羅凱低吟片刻,若有所思的問道:“所以遼上才盡量不動武力,而希望和平解決高麗和倭奴之戰。”


    耶律洪基看著羅凱,這個比自己小十多歲的年輕人,他能得到仁宗的信任和喜愛,相信他也能明白自己的心意,畢竟耶律洪基的處境和仁宗登基之後有很多相似之處,他們都在和平時期登基,祖上留下的江山和百廢待興的基業,和平是多麽不容易和重要,


    他唯獨不知道他那件心事,也許羅凱能明白:“皇太叔手握重兵,占據有利地勢,若我命他發兵支援高麗,他必定認為我是有意將他支走,我若從其他陪都調兵經過東京,就會給皇太叔起兵的理由,支援不支援高麗,不是旁人所見那麽簡單。”

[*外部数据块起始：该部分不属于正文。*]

ARG transport
- Ornithine [cytosol] + L-Arginine [extracellular space] ⇌ L-Arginine [cytosol] + Ornithine [extracellular space]. Arginine/ornithine antiporter, encoded by I6L63_RS10880.

Glycine, serine and threonine metabolism
- Betaine aldehyde + H2O + NAD+ → Glycine betaine + 2 H+ + NADH in the cytosol. Betaine-aldehyde dehydrogenase (EC 1.2.1.8), encoded by WP_017694352.1 or WP_033487638.1.
- Hydrogen sulfide + L-Serine → L-Cysteine + H2O in the cytosol. L-cysteine (EC 4.2.1.22), encoded by WP_032670056.1.

Alternate Carbon and Nitrogen source, Amines and Polyamines Metabolism
- Betaine aldehyde + H2O + NADP+ → Glycine betaine + 2 H+ + NADPH in the cytosol. Betaine-aldehyde dehydrogenase (EC 1.2.1.8), encoded by WP_017694352.1 or WP_033487638.1.

Aromatic Compounds Degradation, Toluene Pathway
- O2 + Catechol → 2-Hydroxymuconate semialdehyde in the cytosol. Catechol 2 3 dioxygenase (EC 1.13.11.2), no gene assigned.
- H2O + 2-Hydroxymuconate semialdehyde → Formate + 2 H+ + 2-Oxopent-4-enoate in the cytosol. 2 hydroxymuconic semi aldehyde (EC 3.7.1.9), encoded by WP_069595567.1.

Other Amino Acid Metabolism
- Choline + NAD+ → Betaine aldehyde + H+ + NADH in the cytosol. Choline dehydrogenase (EC 1.1.1.1), encoded by WP_023296081.1 or WP_032103375.1 or WP_033487978.1.

Nucleotide Metabolism
- ATP + Ammonium + UTP → ADP + CTP + 2 H+ + Phosphate in the cytosol. CTP synthase  NH3 (EC 6.3.4.2), encoded by WP_033487222.1.
- H+ + H2O + 5-Methylcytosine ⇌ Ammonium + Thymine in the cytosol. 5-Methylcytosine aminohydrolase (EC 3.5.4.1), encoded by WP_023295164.1.

Secondary transporters
- 2-Dehydro-3-deoxy-D-gluconate [extracellular space] + H+ [extracellular space] ⇌ 2-Dehydro-3-deoxy-D-gluconate [cytosol] + H+ [cytosol]. 2-dehydro-3-deoxy-D-gluconate transport via proton symport, reversible, encoded by WP_017382657.1.
- H+ [extracellular space] + D-Sorbitol [extracellular space] → H+ [cytosol] + D-Sorbitol [cytosol]. D sorbitol transport in via proton symport, encoded by WP_040117219.1.

Phenylacetyl-CoA pathway
- CoA + 2 H2O + 1,2-Dihydroxy-1,2-dihydrophenylacetyl-CoA → (3S)-3-Hydroxyadipyl-CoA + Acetyl-CoA + H+ + H2 in the cytosol. 1,2-Dihydroxy-1,2-dihydrophenylacetyl-CoA Hydratase/Isomerase/Ketothiolase complex, encoded by WP_026094304.1 and WP_045906725.1 and WP_069595801.1.

Wood Ljungadhl Pathway
- CO2 + H+ + Ferredoxin (reduced form 4:2) → Formate + Ferredoxin (oxidized form 4:2) in the cytosol. Formate Dehydrogenase(Ferredoxin dependent), encoded by WP_032670991.1.

Phosphate and sulfur
- O2 + Taurine + Flavin mononucleotide reduced → FMN + H+ + H2O + Sulfite + Aminoacetaldehyde in the cytosol. FMN dependent monooxygenase  taurine, no gene assigned.
- 4 H+ + 3 NADPH + Sulfite → 3 H2O + Hydrogen sulfide + 3 NADP+ in the cytosol. Sulfite reductase  NADPH2 (EC 1.8.1.2), encoded by WP_015571732.1.

Energy Metabolism
- 2 Fe3+ [extracellular space] + Ubiquinol [cytosol] → 2 Fe2+ [extracellular space] + 2 H+ [extracellular space] + Ubiquinone [cytosol]. Quinon:iron(III) oxidoreductase, no gene assigned.

Iron uptake and metabolism
- 2 Flavodoxin semi oxidized + NADPH → 2 Flavodoxin reduced + H+ + NADP+ in the cytosol. Flavodoxin reductase (NADPH), encoded by (fldA and WP_033487973.1) or (WP_033487973.1 and WP_069596003.1).

Putative Transporters
- D-Glucarate [extracellular space] + H+ [extracellular space] ⇌ D-Glucarate [cytosol] + H+ [cytosol]. D-glucarate transport via proton symport, reversible, encoded by WP_003862734.1.
- H+ [extracellular space] + Phenylpropanoate [extracellular space] ⇌ H+ [cytosol] + Phenylpropanoate [cytosol]. 3-phenylpropionate transport via proton symport, reversible, encoded by WP_032671869.1.

Glyoxylate and dicarboxylate metabolism
- Glycolate + O2 → Glyoxylate + Hydrogen peroxide in the cytosol. Glycolate oxidase (EC 1.1.3.15), encoded by WP_033487134.1.
- Glyoxylate + H2O + NAD+ → 2 H+ + NADH + Oxalate in the cytosol. Glyoxylate oxidase, encoded by WP_017692866.1 or WP_033487638.1 or WP_033488028.1.

Glutathione metabolism
- 2 Reduced glutathione + Hydrogen peroxide → Oxidized glutathione + 2 H2O in the cytosol. Glutathione peridoxase (EC 1.11.1.9), encoded by WP_033487140.1.

Tyrosine metabolism
- 2-Hydroxyhepta-2-4-dienedioate ⇌ 2-Oxohept-3-ene-1,7-dioate in the cytosol. 2-hydroxyhepta-2,4-diene-1,7-dioate isomerase, encoded by WP_015571851.1 or WP_099047133.1.
- H2O + 2-Oxohept-3-ene-1,7-dioate → 2,4-Dihydroxyhept-2-enedioate in the cytosol. 2-oxo-hept-3-ene-1,7-dioate hydratase (EC 4.2.1.-), encoded by WP_015572593.1 or WP_032654232.1.

Central Metabolism
- Myo-Inositol + NAD+ → H+ + NADH + 2-Inosose in the cytosol. Inositol 2-dehydrogenase (EC 1.1.1.18), encoded by WP_033487444.1 or WP_099047143.1.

    羅凱不得不承認,他從來沒有站在耶律洪基的角度,考慮遼國是否發兵支援高麗:“王某慚愧,竟沒想到遼皇所慮如此。”


    耶律洪基搖搖頭:“噯~,王侍郎不必如此,天下沒有幾人能了解,仁宗皇上與我的用心。”他說著眼圈又是微紅,


    羅凱見話已至此,不由感歎到:“我宋國地處中原有幾千年的文明史,百姓深受佛道儒等文化浸染,若非外族入侵或者當權者十分昏庸,一般都會遵守天地人君臣之道,倒是遼,夏地處荒涼,多以遊牧為主,天生好戰,領土又十分廣闊,治理起來比較難,想要和平似乎更加難。”


    耶律洪基抬眼看著羅凱,羅凱的這番話正說中要害,心中不由感歎,難怪仁宗皇上對羅凱寵信有加,這羅凱果然能懂的帝王之心,剛剛還是他想與羅凱傾述,現在他迫切的想和羅凱交流:“王侍郎所說極是,我也有此想法,想當年自先皇起就推崇佛教,希望感化民心,這畢竟不是一朝一夕的事……”

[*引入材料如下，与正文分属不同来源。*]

258. tRNA-guanine:queuine tRNA-ribosyltransferase, EC 2.4.2.29
   Base Q + tRNA guanine => H+ + Guanine + tRNA queuine  (cytosol)

259. Monocarboxylic acid amide amidohydrolase, EC 3.5.1.4
   H2O + Monocarboxylic acid amide => NH3 + Carboxylic acid  (cytosol)

260. S-(2-Hydroxyacyl)glutathione hydrolase, EC 3.1.2.6
   H2O + S-(2-Hydroxyacyl)glutathione => GSH + 2-Hydroxy carboxylate  (cytosol)

261. arsenate reductase, EC 1.20.4.1
   2 GSH + 2 H+ + Arsenate <=> H2O + Oxidized glutathione + Arsenite  (cytosol)

262. (5-Glutamyl)-peptide:amino-acid 5-glutamyltransferase, EC 2.3.2.2
   H+ + Amino acid + (5-L-Glutamyl)-peptide <=> Peptide + 5-L-Glutamyl amino acid  (cytosol)

263. (5-Glutamyl)-peptide:amino-acid 5-glutamyltransferase, EC 2.3.2.2
   H+ + Se-Methylselenocysteine + (5-L-Glutamyl)-peptide <=> 5-L-Glutamyl-Se-methylselenocysteine + Peptide  (cytosol)

264. Aminoacyl-tRNA aminoacylhydrolase, EC 3.1.1.29
   H2O + N-Substituted aminoacyl-tRNA => H+ + tRNA + N-Substituted amino acid  (cytosol)

265. Phosphatidylcholine:retinol-(cellular-retinol-binding-protein), EC 2.3.1.135
   Lecithin + Retinol-(cellular-retinol-binding-protein) <=> 3-Lysolecithin + Retinyl-ester-(cellular-retinol-binding-protein)  (cytosol)

266. 2-Acyl-sn-glycero-3-phosphocholine acylhydrolase, EC 3.1.1.5
   H2O + 3-Lysolecithin => Carboxylic acid + H+ + Glycerophosphocholine  (cytosol)

267. D-Galactosyl-N-acetyl-D-galactosaminyl-(N-acetylneuraminyl)-D-, EC 3.2.1.23
   H2O + GM1 => Galactose + GM2  (cytosol)

268. rxn06889, EC 1.1.1.1
   cis-3-Chloro-2-propene-1-ol => 2 H+ + cis-3-Chloroallyl aldehyde  (cytosol)

269. Formyl-L-methionyl peptide amidohydrolase, EC 3.5.1.88
   H2O + Formyl-L-methionyl peptide <=> Formate + H+ + Methionyl peptide  (cytosol)

270. rubredoxin:superoxide oxidoreductase, EC 1.15.1.2
   2 H+ + O2- + Reduced rubredoxin <=> H2O2 + Oxidized rubredoxin  (cytosol)

271. rxn07056, EC 3.5.1.1, 3.5.1.2, 3.5.1.3, 3.5.1.4, 3.5.1.5, 3.5.1.6, 3.5.1.12, 3.5.1.19, 3.5.1.20, 3.5.1.29, 3.5.1.30, 3.5.1.35, 3.5.1.38, 3.5.1.42, 3.5.1.43, 3.5.1.44
   H2O + Amide => NH3 + Carboxylic acid  (cytosol)

272. rxn07059, EC 3.5.3.5, 3.5.3.6, 3.5.3.9, 3.5.3.12, 3.5.3.13
   NH3 + Amide => H2O + H+ + Amidines  (cytosol)

273. 3-oxoacyl-[acyl-carrier-protein] reductase (n-C12:1), EC 1.1.1.100
   NADPH + H+ + 3-oxo-cis-dodec-5-enoyl-[acyl-carrier protein] => NADP + (R)-3-hydroxy-cis-dodec-5-enoyl-[acyl-carrier protein]  (cytosol)

274. 3-oxoacyl-[acyl-carrier-protein] reductase (n-C14:1), EC 1.1.1.100
   NADPH + H+ + 3-oxo-cis-myristol-7-eoyl-[acyl-carrier protein] => NADP + (R)-3-hydroxy-cis-myristol-7-eoyl-[acyl-carrier protein]  (cytosol)

275. 3-oxoacyl-[acyl-carrier-protein] reductase (n-C16:1), EC 1.1.1.100
   NADPH + H+ + 3-oxo-cis-palm-9-eoyl-[acyl-carrier protein] => NADP + (R)-3-hydroxy-cis-palm-9-eoyl-[acyl-carrier protein]  (cytosol)

276. 3-oxoacyl-[acyl-carrier-protein] reductase (n-C18:0), EC 1.1.1.100
   NADPH + H+ + 3-Oxooctadecanoyl-[acyl-carrier protein] => NADP + R-3-Hydroxyoctadecanoyl-acyl-carrierprotein-  (cytosol)

277. 3-oxoacyl-[acyl-carrier-protein] reductase (n-C18:1), EC 1.1.1.100
   NADPH + H+ + 3-oxo-cis-vacc-11-enoyl-[acyl-carrier protein] => NADP + (R)-3-hydroxy-cis-vacc-11-enoyl-[acyl-carrier protein]  (cytosol)

278. 3-oxoacyl-[acyl-carrier-protein] reductase (n-C4:0), EC 1.1.1.100
   NADPH + H+ + Acetoacetyl-ACP => NADP + (R)-3-Hydroxyacyl-[acyl-carrier protein]  (cytosol)

279. 4-amino-2-methyl-5-phosphomethylpyrimidine synthetase
   H2O + NAD + AIR => NADH + 2 Formate + 4 H+ + 4-Amino-5-phosphomethyl-2-methylpyrimidine  (cytosol)

280. Biotin synthase, EC 2.8.1.6
   S-Adenosyl-L-methionine + S + Dethiobiotin => L-Methionine + H+ + BIOT + 5'-Deoxyadenosine  (cytosol)

281. cyclopropane fatty acid synthase (Phosphatidylglycerol, n-C16:0), EC 2.1.1.79
   2 S-Adenosyl-L-methionine + Phosphatidylglycerol dihexadec-9-enoyl => 2 S-Adenosyl-homocysteine + 2 H+ + cyclopropane phosphatidylglycerol dihexadec-9,10-cyclo-anoyl  (cytosol)

282. cyclopropane fatty acid synthase (Phosphatidylglycerol, n-C18:0), EC 2.1.1.79
   2 S-Adenosyl-L-methionine + Phosphatidylglycerol dioctadec-11-enoyl => 2 S-Adenosyl-homocysteine + 2 H+ + cyclopropane phosphatidylglycerol dioctadec-11,12-cyclo-anoyl  (cytosol)

283. diacylglycerol kinase (n-C12:0), EC 2.7.1.107
   ATP + 1,2-Diacyl-sn-glycerol didodecanoyl => ADP + 1,2-didodecanoyl-sn-glycerol 3-phosphate  (cytosol)

284. diacylglycerol kinase (n-C14:0), EC 2.7.1.107
   ATP + 1,2-Diacyl-sn-glycerol ditetradecanoyl => ADP + 1,2-ditetradecanoyl-sn-glycerol 3-phosphate  (cytosol)

285. diacylglycerol kinase (n-C14:1), EC 2.7.1.107
   ATP + 1,2-Diacyl-sn-glycerol ditetradec-7-enoyl => ADP + 1,2-ditetradec-7-enoyl-sn-glycerol 3-phosphate  (cytosol)

286. diacylglycerol kinase (n-C16:0), EC 2.7.1.107
   ATP + 1,2-Diacyl-sn-glycerol dihexadecanoyl => ADP + 1,2-dihexadecanoyl-sn-glycerol 3-phosphate  (cytosol)

287. diacylglycerol kinase (n-C16:1), EC 2.7.1.107
   ATP + 1,2-Diacyl-sn-glycerol dihexadec-9-enoyl => ADP + 1,2-dihexadec-9-enoyl-sn-glycerol 3-phosphate  (cytosol)

288. diacylglycerol kinase (n-C18:0), EC 2.7.1.107
   ATP + 1,2-Diacyl-sn-glycerol dioctadecanoyl => ADP + 1,2-dioctadecanoyl-sn-glycerol 3-phosphate  (cytosol)

289. diacylglycerol kinase (n-C18:1), EC 2.7.1.107
   ATP + 1,2-Diacyl-sn-glycerol dioctadec-11-enoyl => ADP + 1,2-dioctadec-11-enoyl-sn-glycerol 3-phosphate  (cytosol)

290. enoyl-[acyl-carrier-protein] reductase (NADH) (n-C12:1), EC 1.3.1.9
   NADH + H+ + trans-3-cis-5-dodecenoyl-[acyl-carrier protein] => NAD + cis-dodec-5-enoyl-[acyl-carrier protein]  (cytosol)

291. enoyl-[acyl-carrier-protein] reductase (NADH) (n-C14:1), EC 1.3.1.9
   NADH + H+ + trans-3-cis-7-myristoleoyl-[acyl-carrier protein] => NAD + Tetradecenoyl-ACP  (cytosol)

    羅凱聽到耶律洪基這麽說,忽然想到那天王寺,寺中鎮寺之寶正是自己要尋找的那塊可以越今的白石,不如趁此機會試探一下白石的下落:“遼皇,我也曾聽說遼國先皇崇信佛教,有件事不知當問不當問。”


    耶律洪基此刻已經對羅凱沒有戒心,大大方方的說到:“有事你盡管問,今日你我就言無不盡。”


    羅凱見耶律洪基這麽說,於是問道:“既然遼皇知道皇太叔之心,我也聽說當年先皇在天王寺與皇叔賭輸城池的傳聞,不知道可有此事,抑或因此皇太叔會心懷不滿。”


    耶律洪基苦笑了一下:“我曾聽先皇說過此事,正因為如此到我登基之前,一直沒加封太子,而是以天下兵馬大元帥之職,在我先父的靈前繼位,王侍郎,你可知道這賭城和先皇食言的真正原因嗎。”


    這事羅凱怎麽知道,羅凱看著耶律洪基,仔細的聽著,


    耶律洪基說道:“當年先皇是故意的,否則何必以城池為賭注。”


    這倒是有些蹊蹺,哪有皇帝故意輸掉城池的,羅凱微微皺了下眉頭,耶律洪基微微一笑:“我父皇在位時候,當時太後蕭耨斤攝政,密謀立皇太叔為帝,此事由皇太叔告訴父皇,讓父皇加以小心,後來在檀淵之盟前與宋國開戰之時,皇太叔和耶律乙辛都是功臣,天王寺的賭博輸城池,父皇是故意而為,有一名大臣安排的嬪妃扮道姑,這個大臣是誰父皇沒有告訴我,但父皇以此維護並告誡那人,天下隻要是明君,均可坐到皇上之位。”


    羅凱若有所悟:“原來是這樣,看來世上之事,都不能完全相信所看到的。”


    耶律洪基嗯了一聲:“看的隻是表麵,無法看到人心所想,更無法看到後世評斷。”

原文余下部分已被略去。